Virginia Uranium has said it plans to store tailings in below-grade containment units, but opposition groups have raised concerns that a hurricane — common in Virginia’s wet climate — could potentially force radioactive tailings into streams. However, Robert J. Bodnar, a Virginia Tech geochemistry professor, has said those fears are overblown, adding that the chance of that happening is about one in 10 million.

Next steps forward

The Virginia General Assembly will begin debating whether or not to lift the ban next month as the 2013 session begins. “The overriding consideration is whether uranium mining and milling can be conducted with a high degree of public safety, and whether suitable assurances can be given that the air, water, health, and well-being of the citizens will be protected,” stated McDonnell.

McDonnell has said he will meet with the public and representatives from environmental groups before making a decision. “I understand this issue is critically important to many Virginians, and that it raises appropriate concern among many in the vicinity of Coles Hill and beyond.
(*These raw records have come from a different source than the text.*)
[Cysteine biosynthesis, serine => cysteine (module M00021, complete in this genome)]
Step 1: L-Serine <=> O-Acetyl-L-serine. L-Serine + Acetyl-CoA <=> O-Acetyl-L-serine + CoA (R00586, EC 2.3.1.30). Catalysed by serine O-acetyltransferase: cysE (FFU37_02455).
Step 2: O-Acetyl-L-serine + Hydrogen sulfide <=> L-Cysteine. O-Acetyl-L-serine + Hydrogen sulfide <=> L-Cysteine + Acetate (R00897, EC 2.5.1.47). Catalysed by cysteine synthase: cysK (FFU37_04515).

[Glutathione biosynthesis, glutamate => glutathione (module M00118, complete in this genome)]
Step 1: L-Glutamate <=> gamma-L-Glutamyl-L-cysteine. ATP + L-Glutamate + L-Cysteine <=> ADP + Orthophosphate + gamma-L-Glutamyl-L-cysteine (R00894, EC 6.3.2.2). Catalysed by glutamate---cysteine ligase: FFU37_10540.
Step 2: gamma-L-Glutamyl-L-cysteine <=> Glutathione. ATP + gamma-L-Glutamyl-L-cysteine + Glycine <=> ADP + Orthophosphate + Glutathione (R00497, EC 6.3.2.3). Catalysed by glutathione synthase: gshB (FFU37_12955).

[Phosphate acetyltransferase-acetate kinase pathway, acetyl-CoA => acetate (module M00579, complete in this genome)]
Step 1: Acetyl-CoA <=> Acetyl phosphate. Acetyl-CoA + Orthophosphate <=> CoA + Acetyl phosphate (R00230, EC 2.3.1.8). Catalysed by phosphate acetyltransferase: FFU37_05790.
Step 2: Acetyl phosphate <=> Acetate. ATP + Acetate <=> ADP + Acetyl phosphate (R00315, EC 2.7.2.1). Catalysed by acetate kinase: FFU37_05795.

[Glycogen degradation, glycogen => glucose-6P (module M00855, complete in this genome)]
Step 1: Starch <=> D-Glucose 1-phosphate. Starch + Orthophosphate <=> Amylose + D-Glucose 1-phosphate (R02111, EC 2.4.1.1). Catalysed by glycogen phosphorylase: FFU37_20150; 4-alpha-glucanotransferase: malQ (FFU37_20135); pullulanase: FFU37_14400.
Step 2: D-Glucose 1-phosphate <=> D-Glucose 6-phosphate (R08639, EC 5.4.2.2). Catalysed by phosphoglucomutase: FFU37_07185.

[Proline degradation, proline => glutamate (module M00970, complete in this genome)]
Step 1: L-Proline <=> (S)-1-Pyrroline-5-carboxylate. L-Proline + Quinone <=> (S)-1-Pyrroline-5-carboxylate + Hydroquinone (R01253, EC 1.5.5.2). Catalysed by RHH-type transcriptional regulator, proline utilization regulon repressor / proline dehydrogenase / delta 1-pyrroline-5-carboxylate dehydrogenase: putA (FFU37_02715).
Step 2: (S)-1-Pyrroline-5-carboxylate <=> L-Glutamate 5-semialdehyde. L-Glutamate 5-semialdehyde <=> (S)-1-Pyrroline-5-carboxylate + H2O (R03314). Non-enzymatic.
Step 3: L-Glutamate 5-semialdehyde <=> L-Glutamate. L-Glutamate 5-semialdehyde + NADP+ + H2O <=> L-Glutamate + NADPH + H+ (R13148, EC 1.2.1.88). Catalysed by RHH-type transcriptional regulator, proline utilization regulon repressor / proline dehydrogenase / delta 1-pyrroline-5-carboxylate dehydrogenase: putA.

[GDP-L-Fuc biosynthesis, GDP-Man => GDP-L-Fuc (module M01016, complete in this genome)]
Step 1: GDP-mannose <=> GDP-4-dehydro-6-deoxy-D-mannose. GDP-mannose <=> GDP-4-dehydro-6-deoxy-D-mannose + H2O (R00888, EC 4.2.1.47). Catalysed by GDPmannose 4,6-dehydratase: gmd (FFU37_00985), gmd (FFU37_05425).
Step 2: GDP-4-dehydro-6-deoxy-D-mannose <=> GDP-L-fucose. GDP-L-fucose + NADP+ <=> GDP-4-dehydro-6-deoxy-D-mannose + NADPH + H+ (R05692, EC 1.1.1.271). Catalysed by GDP-L-fucose synthase: FFU37_00990, FFU37_05430.

[Reductive pentose phosphate cycle (Calvin cycle) (module M00165, partly present)]
Step 1: CO2 + D-Ribulose 1,5-bisphosphate <=> 3-Phospho-D-glycerate. Reaction R00024. No gene of this genome is placed on this step.
Step 2: 3-Phospho-D-glycerate <=> 3-Phospho-D-glyceroyl phosphate. Reaction R01512 (FFU37_12030), as in step 4 of module M00003.
Step 3: 3-Phospho-D-glyceroyl phosphate <=> D-Glyceraldehyde 3-phosphate. Reaction R01061 (FFU37_04635, gap), as in step 5 of module M00003.
Step 4: D-Glyceraldehyde 3-phosphate <=> Glycerone phosphate. Reaction R01015 (FFU37_03600), as in step 6 of module M00003.
Step 5: D-Glyceraldehyde 3-phosphate + Glycerone phosphate <=> D-Fructose 1,6-bisphosphate. Reaction R01068 (fbaA, FFU37_12025), as in step 7 of module M00003.
Step 6: D-Fructose 1,6-bisphosphate <=> D-Fructose 6-phosphate. Reaction R00762 (FFU37_09465, FFU37_13110), as in step 8 of module M00003.
Step 7: D-Fructose 6-phosphate + D-Glyceraldehyde 3-phosphate <=> D-Erythrose 4-phosphate + D-Xylulose 5-phosphate. Reaction R01067 (tkt), as in step 8 of module M00004.
Step 8: D-Erythrose 4-phosphate + Glycerone phosphate <=> Sedoheptulose 1,7-bisphosphate. Sedoheptulose 1,7-bisphosphate <=> Glycerone phosphate + D-Erythrose 4-phosphate (R01829, EC 4.1.2.13). Catalysed by fructose-bisphosphate aldolase, class II: fbaA, FFU37_12025.
Step 9: From the product of step 7: D-Erythrose 4-phosphate + D-Fructose 6-phosphate <=> Sedoheptulose 7-phosphate + D-Glyceraldehyde 3-phosphate. Reaction R08575 (tal), as in step 7 of module M00004.
Step 10: From the product of step 8: Sedoheptulose 1,7-bisphosphate <=> Sedoheptulose 7-phosphate. Reaction R01845. No gene of this genome is placed on this step.
Step 11: Sedoheptulose 7-phosphate + D-Glyceraldehyde 3-phosphate <=> D-Ribose 5-phosphate + D-Xylulose 5-phosphate. Reaction R01641 (tkt), as in step 6 of module M00004.
Step 12: D-Ribose 5-phosphate <=> D-Ribulose 5-phosphate. Reaction R01056 (rpiA), as in step 5 of module M00004.
Step 13: From the product of step 11: D-Xylulose 5-phosphate <=> D-Ribulose 5-phosphate. Reaction R01529 (FFU37_00605), as in step 4 of module M00004.
Step 14: D-Ribulose 5-phosphate <=> D-Ribulose 1,5-bisphosphate. ATP + D-Ribulose 5-phosphate <=> ADP + D-Ribulose 1,5-bisphosphate (R01523, EC 2.7.1.19). Catalysed by phosphoribulokinase: FFU37_01785.
Fatty Acid Degradation in an organism or community that the file does not name
Subsystem of MAG001 (azddzasw/eletromics_project_data), a genome-scale metabolic model of an organism or community that the file does not name. It holds 10 reactions and 5 genes.
The model file names no subsystems; reactions are grouped by the subsystem or pathway that their identifiers have in BiGG, VMH, KEGG or MetaCyc.

reaction | equation | compartment | EC | gene rule | PMID
rxn02679_c0: Octanoyl-CoA:oxygen 2-oxidoreductase | FAD + H+ + Octanoyl-CoA <=> FADH2 + (2E)-Octenoyl-CoA | cytosol | 1.3.3.6, 1.3.99.-, 1.3.99.13 | MAG001_15_16 or MAG001_15_17 or MAG001_1_6 | -
rxn01451_c0: (S)-3-Hydroxybutanoyl-CoA:NAD+ oxidoreductase | NAD + (S)-3-Hydroxybutyryl-CoA <=> NADH + H+ + Acetoacetyl-CoA | cytosol | 1.1.1.211, 1.1.1.35 | MAG001_13_78 | -
rxn00178_c0: Acetyl-CoA:acetyl-CoA C-acetyltransferase | 2 Acetyl-CoA <=> CoA + Acetoacetyl-CoA | cytosol | 2.3.1.9 | MAG001_13_73 or MAG001_13_73 | -
rxn02720_c0: Lauroyl-CoA:(acceptor) 2,3-oxidoreductase | FAD + H+ + Lauroyl-CoA <=> FADH2 + (2E)-Dodecenoyl-CoA | cytosol | 1.3.3.6, 1.3.99.-, 1.3.99.13 | MAG001_15_16 or MAG001_15_17 or MAG001_1_6 | -
rxn03253_c0: Decanoyl-CoA:(acceptor) 2,3-oxidoreductase | FAD + H+ + Decanoyl-CoA <=> FADH2 + (2E)-Decenoyl-CoA | cytosol | 1.3.3.6, 1.3.99.-, 1.3.99.13 | MAG001_15_16 or MAG001_15_17 or MAG001_1_6 | -
rxn01802_c0: Glutaryl-CoA:(acceptor) 2,3-oxidoreductase (decarboxylating) | FAD + H+ + Glutaryl-CoA => CO2 + Crotonyl-CoA + FADH2 | cytosol | 1.3.99.7 | MAG001_15_16 | -
rxn00872_c0: Butanoyl-CoA:oxygen 2-oxidoreductase | Crotonyl-CoA + FADH2 => FAD + H+ + Butyryl-CoA | cytosol | 1.3.3.6, 1.3.8.1, 1.3.99.- | MAG001_15_16 or MAG001_15_17 or MAG001_1_6 | -
rxn02803_c0: Tetradecanoyl-CoA:(acceptor) 2,3-oxidoreductase | FAD + H+ + Myristoyl-CoA <=> FADH2 + (2E)-Tetradecenoyl-CoA | cytosol | 1.3.3.6, 1.3.99.-, 1.3.99.13 | MAG001_15_16 | -
rxn00946_c0: Palmitoyl-CoA:oxygen 2-oxidoreductase | FAD + H+ + Palmitoyl-CoA <=> FADH2 + (2E)-Hexadecenoyl-CoA | cytosol | 1.3.3.6, 1.3.8.9, 1.3.99.- | MAG001_15_16 or MAG001_15_17 or MAG001_1_6 | -
rxn03251_c0: Hexanoyl-CoA:(acceptor) 2,3-oxidoreductase | FAD + H+ + Hexanoyl-CoA <=> FADH2 + (2E)-Hexenoyl-CoA | cytosol | 1.3.3.6, 1.3.8.1, 1.3.99.- | MAG001_15_16 or MAG001_15_17 or MAG001_1_6 | -

Genes: MAG001_15_16, MAG001_15_17, MAG001_1_6, MAG001_13_78, MAG001_13_73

I believe it is crucially important that all voices be heard in the decision-making process ahead.”

Other mining operations facing environmental pushback

Other state and local governments in the United States are grappling with similar safety concerns surrounding uranium mining. In South Dakota, federal and state agencies are deciding whether or not to give the go ahead to Powertech Uranium’s (TSX:PWE) proposed Dewey-Burdock project, for which a NI 43-101 compliant report identified 6,684,285 pounds of indicated resources and 4,525,500 pounds of inferred resources contained in 2,820,998 tons averaging 0.198 percent U3O8 using a 0.5 grams per tonne cut off.

The project has faced opposition from Native Americans and environmental groups and is now awaiting approval for three state permits — the state Department of Environment and Natural Resources will hold public hearings this spring — and a final decision from the Nuclear Regulatory Commission, which is expected in June of next year. The federal Environmental Protection Agency is also considering the Canadian company’s application for permits related to injecting water underground as part of the mining process.

In Colorado, Energy Fuels’ (TSX:EFR) planned uranium mill in Montrose County has met with opposition from an environmental group that feels the existing regulations are neither adequate nor properly enforced, making uranium mining a threat to public health and the environment. The Colorado Department of Health and Environment granted the company a radioactive materials license last year. According to recent reports, the Grand Junction Area Chamber of Commerce is in favor of the Pinon Ridge uranium mill’s construction as it would create nearly 1,000 jobs and boost the area’s economy.

“We are a regional center and if the communities and counties around us have good paying jobs, we know that those folks are going to come to our area, they’re going to shop and use our medical facilities,” Diane Schwenke, CEO of the Chamber, told KKCO 11 News. “From our standpoint, it just makes good economic sense to support it.”


Securities Disclosure: I, Melissa Pistilli, hold no direct investment interest in any company mentioned in this article.